Could you reproduce the lines below from the one with "# Amino acid" through the one with "Amino acids and"? Keep both ends and add nothing.

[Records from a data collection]
════
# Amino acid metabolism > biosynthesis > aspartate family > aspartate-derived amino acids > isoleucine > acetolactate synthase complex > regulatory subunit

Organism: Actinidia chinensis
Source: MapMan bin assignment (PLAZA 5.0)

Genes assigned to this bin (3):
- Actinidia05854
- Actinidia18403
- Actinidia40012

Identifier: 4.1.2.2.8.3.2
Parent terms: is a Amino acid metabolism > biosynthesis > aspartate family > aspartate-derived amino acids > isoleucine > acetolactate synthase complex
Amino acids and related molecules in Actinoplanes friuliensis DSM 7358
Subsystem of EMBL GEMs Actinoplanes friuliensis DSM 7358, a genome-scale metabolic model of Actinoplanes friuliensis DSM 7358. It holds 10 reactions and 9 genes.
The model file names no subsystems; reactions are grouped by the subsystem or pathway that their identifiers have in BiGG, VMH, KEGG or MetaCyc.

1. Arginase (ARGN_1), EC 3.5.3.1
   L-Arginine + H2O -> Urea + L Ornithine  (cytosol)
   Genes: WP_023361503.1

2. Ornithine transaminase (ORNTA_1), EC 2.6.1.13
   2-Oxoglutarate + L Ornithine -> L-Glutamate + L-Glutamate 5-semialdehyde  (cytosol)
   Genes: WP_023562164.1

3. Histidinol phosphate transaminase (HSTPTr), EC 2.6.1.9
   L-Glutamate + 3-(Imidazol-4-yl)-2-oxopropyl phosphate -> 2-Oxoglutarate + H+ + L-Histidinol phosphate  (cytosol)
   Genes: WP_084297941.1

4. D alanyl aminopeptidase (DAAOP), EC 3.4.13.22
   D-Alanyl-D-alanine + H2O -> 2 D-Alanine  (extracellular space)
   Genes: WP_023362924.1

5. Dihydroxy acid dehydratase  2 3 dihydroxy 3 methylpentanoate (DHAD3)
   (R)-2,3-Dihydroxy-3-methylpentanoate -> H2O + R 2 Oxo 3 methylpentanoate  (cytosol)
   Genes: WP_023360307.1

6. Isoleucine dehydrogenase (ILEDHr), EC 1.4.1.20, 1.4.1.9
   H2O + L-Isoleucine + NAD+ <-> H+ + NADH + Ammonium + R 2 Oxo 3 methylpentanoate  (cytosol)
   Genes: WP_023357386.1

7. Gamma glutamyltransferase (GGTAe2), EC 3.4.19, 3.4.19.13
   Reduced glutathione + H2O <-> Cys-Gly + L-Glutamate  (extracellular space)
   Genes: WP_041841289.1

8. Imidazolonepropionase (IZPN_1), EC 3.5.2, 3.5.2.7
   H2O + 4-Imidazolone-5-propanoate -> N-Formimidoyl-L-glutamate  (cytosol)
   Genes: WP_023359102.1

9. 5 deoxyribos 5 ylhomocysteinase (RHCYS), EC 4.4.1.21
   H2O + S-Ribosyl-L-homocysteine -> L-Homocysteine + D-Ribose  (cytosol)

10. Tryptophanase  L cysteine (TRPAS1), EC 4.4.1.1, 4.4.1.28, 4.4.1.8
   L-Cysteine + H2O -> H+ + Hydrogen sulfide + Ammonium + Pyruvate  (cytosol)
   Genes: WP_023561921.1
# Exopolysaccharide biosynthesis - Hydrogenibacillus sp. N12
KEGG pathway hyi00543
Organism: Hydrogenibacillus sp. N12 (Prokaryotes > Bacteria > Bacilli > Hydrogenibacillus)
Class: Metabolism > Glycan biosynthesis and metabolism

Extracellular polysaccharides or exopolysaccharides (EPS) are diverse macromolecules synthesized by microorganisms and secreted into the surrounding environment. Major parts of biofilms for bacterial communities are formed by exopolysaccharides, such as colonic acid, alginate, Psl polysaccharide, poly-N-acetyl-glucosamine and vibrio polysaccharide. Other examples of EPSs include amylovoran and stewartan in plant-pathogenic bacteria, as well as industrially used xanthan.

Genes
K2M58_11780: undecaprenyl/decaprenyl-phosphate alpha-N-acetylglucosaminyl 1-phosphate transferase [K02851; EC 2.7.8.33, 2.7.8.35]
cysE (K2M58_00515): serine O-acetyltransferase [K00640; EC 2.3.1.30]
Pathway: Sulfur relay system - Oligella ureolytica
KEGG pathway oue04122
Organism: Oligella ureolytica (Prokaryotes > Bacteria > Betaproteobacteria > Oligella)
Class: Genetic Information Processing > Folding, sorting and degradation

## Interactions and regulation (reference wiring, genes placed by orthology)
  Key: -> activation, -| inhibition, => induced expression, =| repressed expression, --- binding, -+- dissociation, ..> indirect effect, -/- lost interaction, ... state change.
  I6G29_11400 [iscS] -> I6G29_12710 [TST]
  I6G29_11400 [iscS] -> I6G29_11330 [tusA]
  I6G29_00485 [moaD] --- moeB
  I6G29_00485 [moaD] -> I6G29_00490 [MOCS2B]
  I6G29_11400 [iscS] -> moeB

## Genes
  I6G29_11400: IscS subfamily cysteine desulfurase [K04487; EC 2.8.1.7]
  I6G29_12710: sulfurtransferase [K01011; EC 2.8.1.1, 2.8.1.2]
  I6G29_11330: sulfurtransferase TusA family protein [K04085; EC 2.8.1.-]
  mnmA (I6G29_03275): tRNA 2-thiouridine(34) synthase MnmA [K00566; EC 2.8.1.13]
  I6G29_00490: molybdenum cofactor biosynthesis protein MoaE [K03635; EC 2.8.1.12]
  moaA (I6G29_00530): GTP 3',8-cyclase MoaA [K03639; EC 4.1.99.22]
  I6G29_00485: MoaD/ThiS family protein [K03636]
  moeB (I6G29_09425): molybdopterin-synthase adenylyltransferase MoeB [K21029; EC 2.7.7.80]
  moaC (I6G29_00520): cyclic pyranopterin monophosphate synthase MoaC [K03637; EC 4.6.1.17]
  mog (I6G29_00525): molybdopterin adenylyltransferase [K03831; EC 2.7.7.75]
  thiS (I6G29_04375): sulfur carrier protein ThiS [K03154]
════
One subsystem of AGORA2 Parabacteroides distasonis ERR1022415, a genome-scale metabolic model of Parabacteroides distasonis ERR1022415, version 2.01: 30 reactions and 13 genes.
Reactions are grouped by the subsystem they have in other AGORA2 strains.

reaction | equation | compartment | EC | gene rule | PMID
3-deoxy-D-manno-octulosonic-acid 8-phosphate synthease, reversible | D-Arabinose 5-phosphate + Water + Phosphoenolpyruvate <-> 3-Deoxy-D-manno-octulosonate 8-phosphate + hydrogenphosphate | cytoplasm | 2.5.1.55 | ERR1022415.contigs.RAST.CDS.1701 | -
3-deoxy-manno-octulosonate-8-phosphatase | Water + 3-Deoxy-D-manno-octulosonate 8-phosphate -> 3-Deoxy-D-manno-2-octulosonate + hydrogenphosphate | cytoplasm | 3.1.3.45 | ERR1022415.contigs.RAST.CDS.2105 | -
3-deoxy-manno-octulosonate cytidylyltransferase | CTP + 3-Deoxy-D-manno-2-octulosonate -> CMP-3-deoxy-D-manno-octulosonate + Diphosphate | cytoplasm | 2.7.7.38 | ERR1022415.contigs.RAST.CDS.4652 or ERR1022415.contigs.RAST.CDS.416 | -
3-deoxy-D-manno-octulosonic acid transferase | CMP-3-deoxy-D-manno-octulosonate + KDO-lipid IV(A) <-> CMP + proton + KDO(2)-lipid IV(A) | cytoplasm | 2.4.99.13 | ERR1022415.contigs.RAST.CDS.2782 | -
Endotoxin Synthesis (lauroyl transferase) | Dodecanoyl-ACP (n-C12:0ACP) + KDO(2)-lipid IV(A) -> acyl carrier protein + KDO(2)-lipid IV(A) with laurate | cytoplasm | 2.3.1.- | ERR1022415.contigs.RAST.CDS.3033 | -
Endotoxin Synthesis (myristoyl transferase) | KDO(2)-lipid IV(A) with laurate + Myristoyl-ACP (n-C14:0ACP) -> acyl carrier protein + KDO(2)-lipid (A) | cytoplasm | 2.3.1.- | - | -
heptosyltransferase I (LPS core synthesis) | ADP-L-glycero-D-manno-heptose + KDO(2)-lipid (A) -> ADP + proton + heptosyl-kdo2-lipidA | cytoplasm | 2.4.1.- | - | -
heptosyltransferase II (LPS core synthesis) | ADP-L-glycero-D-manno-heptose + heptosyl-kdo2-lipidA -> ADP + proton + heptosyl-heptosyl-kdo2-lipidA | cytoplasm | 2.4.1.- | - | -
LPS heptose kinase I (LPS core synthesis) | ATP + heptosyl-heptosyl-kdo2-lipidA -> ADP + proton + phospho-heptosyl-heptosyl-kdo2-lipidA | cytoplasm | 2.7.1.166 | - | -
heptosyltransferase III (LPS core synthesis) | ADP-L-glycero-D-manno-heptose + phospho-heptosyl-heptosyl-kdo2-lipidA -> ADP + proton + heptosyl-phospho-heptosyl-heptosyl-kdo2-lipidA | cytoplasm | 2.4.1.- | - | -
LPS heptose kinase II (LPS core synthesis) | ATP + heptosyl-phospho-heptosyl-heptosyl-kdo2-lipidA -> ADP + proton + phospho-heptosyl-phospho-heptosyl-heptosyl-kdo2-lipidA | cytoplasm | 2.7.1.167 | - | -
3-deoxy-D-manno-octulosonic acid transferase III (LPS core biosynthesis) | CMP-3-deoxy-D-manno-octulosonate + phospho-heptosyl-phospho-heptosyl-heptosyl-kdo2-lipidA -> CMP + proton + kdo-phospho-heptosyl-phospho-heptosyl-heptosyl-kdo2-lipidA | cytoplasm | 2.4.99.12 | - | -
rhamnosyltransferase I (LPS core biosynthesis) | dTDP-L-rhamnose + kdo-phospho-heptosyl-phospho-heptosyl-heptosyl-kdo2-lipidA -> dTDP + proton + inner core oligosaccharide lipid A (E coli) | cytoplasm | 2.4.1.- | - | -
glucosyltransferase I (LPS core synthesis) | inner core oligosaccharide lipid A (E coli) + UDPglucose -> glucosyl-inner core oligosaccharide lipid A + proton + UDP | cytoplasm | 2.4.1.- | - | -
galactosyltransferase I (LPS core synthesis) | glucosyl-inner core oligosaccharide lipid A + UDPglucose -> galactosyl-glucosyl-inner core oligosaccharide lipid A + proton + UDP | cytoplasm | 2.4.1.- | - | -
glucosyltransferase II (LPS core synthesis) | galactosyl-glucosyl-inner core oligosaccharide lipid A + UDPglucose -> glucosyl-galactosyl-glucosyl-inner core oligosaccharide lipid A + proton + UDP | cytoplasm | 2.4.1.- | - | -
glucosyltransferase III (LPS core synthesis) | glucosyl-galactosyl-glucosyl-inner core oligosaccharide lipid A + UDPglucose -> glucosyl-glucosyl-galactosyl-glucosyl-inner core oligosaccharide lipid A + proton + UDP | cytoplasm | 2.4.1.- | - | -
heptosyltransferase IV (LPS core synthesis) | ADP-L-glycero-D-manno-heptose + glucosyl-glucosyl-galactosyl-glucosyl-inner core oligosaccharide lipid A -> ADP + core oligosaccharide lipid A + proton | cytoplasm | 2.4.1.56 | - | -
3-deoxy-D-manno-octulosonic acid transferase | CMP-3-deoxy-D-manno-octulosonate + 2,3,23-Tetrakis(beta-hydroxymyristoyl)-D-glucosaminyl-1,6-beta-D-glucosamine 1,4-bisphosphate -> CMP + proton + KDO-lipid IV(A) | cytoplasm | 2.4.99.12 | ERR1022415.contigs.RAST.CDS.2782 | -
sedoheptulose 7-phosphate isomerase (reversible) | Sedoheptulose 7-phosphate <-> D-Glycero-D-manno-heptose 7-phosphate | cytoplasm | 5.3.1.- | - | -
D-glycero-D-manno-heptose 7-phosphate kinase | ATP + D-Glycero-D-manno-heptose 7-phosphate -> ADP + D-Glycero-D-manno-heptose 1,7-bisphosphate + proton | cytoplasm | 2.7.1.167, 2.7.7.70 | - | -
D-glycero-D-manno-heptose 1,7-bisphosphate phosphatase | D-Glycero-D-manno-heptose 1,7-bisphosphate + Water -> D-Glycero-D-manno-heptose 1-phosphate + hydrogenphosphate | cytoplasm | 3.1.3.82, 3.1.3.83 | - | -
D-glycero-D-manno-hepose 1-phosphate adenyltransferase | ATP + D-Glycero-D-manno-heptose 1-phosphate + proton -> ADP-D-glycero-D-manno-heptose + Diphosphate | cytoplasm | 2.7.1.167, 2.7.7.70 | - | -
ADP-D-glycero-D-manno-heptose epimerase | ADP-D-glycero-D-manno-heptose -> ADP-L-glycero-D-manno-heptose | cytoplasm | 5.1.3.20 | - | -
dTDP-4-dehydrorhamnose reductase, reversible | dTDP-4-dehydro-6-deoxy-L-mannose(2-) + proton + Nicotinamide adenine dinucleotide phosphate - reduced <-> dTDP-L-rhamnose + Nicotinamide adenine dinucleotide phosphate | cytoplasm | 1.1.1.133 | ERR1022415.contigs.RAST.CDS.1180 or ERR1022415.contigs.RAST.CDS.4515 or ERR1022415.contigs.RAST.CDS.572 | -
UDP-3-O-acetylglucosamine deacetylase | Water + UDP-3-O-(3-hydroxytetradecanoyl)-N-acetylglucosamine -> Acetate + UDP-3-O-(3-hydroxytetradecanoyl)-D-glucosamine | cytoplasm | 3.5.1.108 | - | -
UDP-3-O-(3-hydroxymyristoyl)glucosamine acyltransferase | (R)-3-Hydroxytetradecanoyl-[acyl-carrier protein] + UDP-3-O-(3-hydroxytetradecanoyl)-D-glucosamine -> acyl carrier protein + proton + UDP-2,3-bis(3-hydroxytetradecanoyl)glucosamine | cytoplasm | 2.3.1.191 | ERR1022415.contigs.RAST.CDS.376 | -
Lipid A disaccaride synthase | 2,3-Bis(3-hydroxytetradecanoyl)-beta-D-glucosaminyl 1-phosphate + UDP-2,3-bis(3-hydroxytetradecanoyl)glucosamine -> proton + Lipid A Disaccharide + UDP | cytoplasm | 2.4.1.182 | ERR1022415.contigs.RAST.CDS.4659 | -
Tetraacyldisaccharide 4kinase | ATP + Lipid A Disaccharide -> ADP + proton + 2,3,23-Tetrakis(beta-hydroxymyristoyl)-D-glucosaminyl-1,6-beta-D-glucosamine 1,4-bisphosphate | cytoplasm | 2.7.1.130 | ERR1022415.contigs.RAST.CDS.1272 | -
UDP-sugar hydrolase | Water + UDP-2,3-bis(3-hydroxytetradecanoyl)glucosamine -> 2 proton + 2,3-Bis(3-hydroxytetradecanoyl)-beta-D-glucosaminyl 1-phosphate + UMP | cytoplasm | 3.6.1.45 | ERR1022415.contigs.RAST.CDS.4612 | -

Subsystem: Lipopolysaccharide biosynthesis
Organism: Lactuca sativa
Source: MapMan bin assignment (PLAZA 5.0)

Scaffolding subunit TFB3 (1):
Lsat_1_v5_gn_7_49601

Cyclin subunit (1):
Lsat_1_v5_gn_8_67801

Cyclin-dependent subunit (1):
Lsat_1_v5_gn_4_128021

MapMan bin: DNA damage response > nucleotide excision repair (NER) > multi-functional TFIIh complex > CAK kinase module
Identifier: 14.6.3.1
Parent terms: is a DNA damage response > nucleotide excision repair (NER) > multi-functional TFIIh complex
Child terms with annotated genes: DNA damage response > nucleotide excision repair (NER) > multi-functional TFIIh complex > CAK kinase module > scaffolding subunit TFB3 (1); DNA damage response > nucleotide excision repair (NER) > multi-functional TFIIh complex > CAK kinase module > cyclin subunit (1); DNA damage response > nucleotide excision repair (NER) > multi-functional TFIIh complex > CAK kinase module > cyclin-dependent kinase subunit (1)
════
## TASK OUTPUT
# Amino acid metabolism > biosynthesis > aspartate family > aspartate-derived amino acids > isoleucine > acetolactate synthase complex > regulatory subunit

Organism: Actinidia chinensis
Source: MapMan bin assignment (PLAZA 5.0)

Genes assigned to this bin (3):
- Actinidia05854
- Actinidia18403
- Actinidia40012

Identifier: 4.1.2.2.8.3.2
Parent terms: is a Amino acid metabolism > biosynthesis > aspartate family > aspartate-derived amino acids > isoleucine > acetolactate synthase complex
Amino acids and related molecules in Actinoplanes friuliensis DSM 7358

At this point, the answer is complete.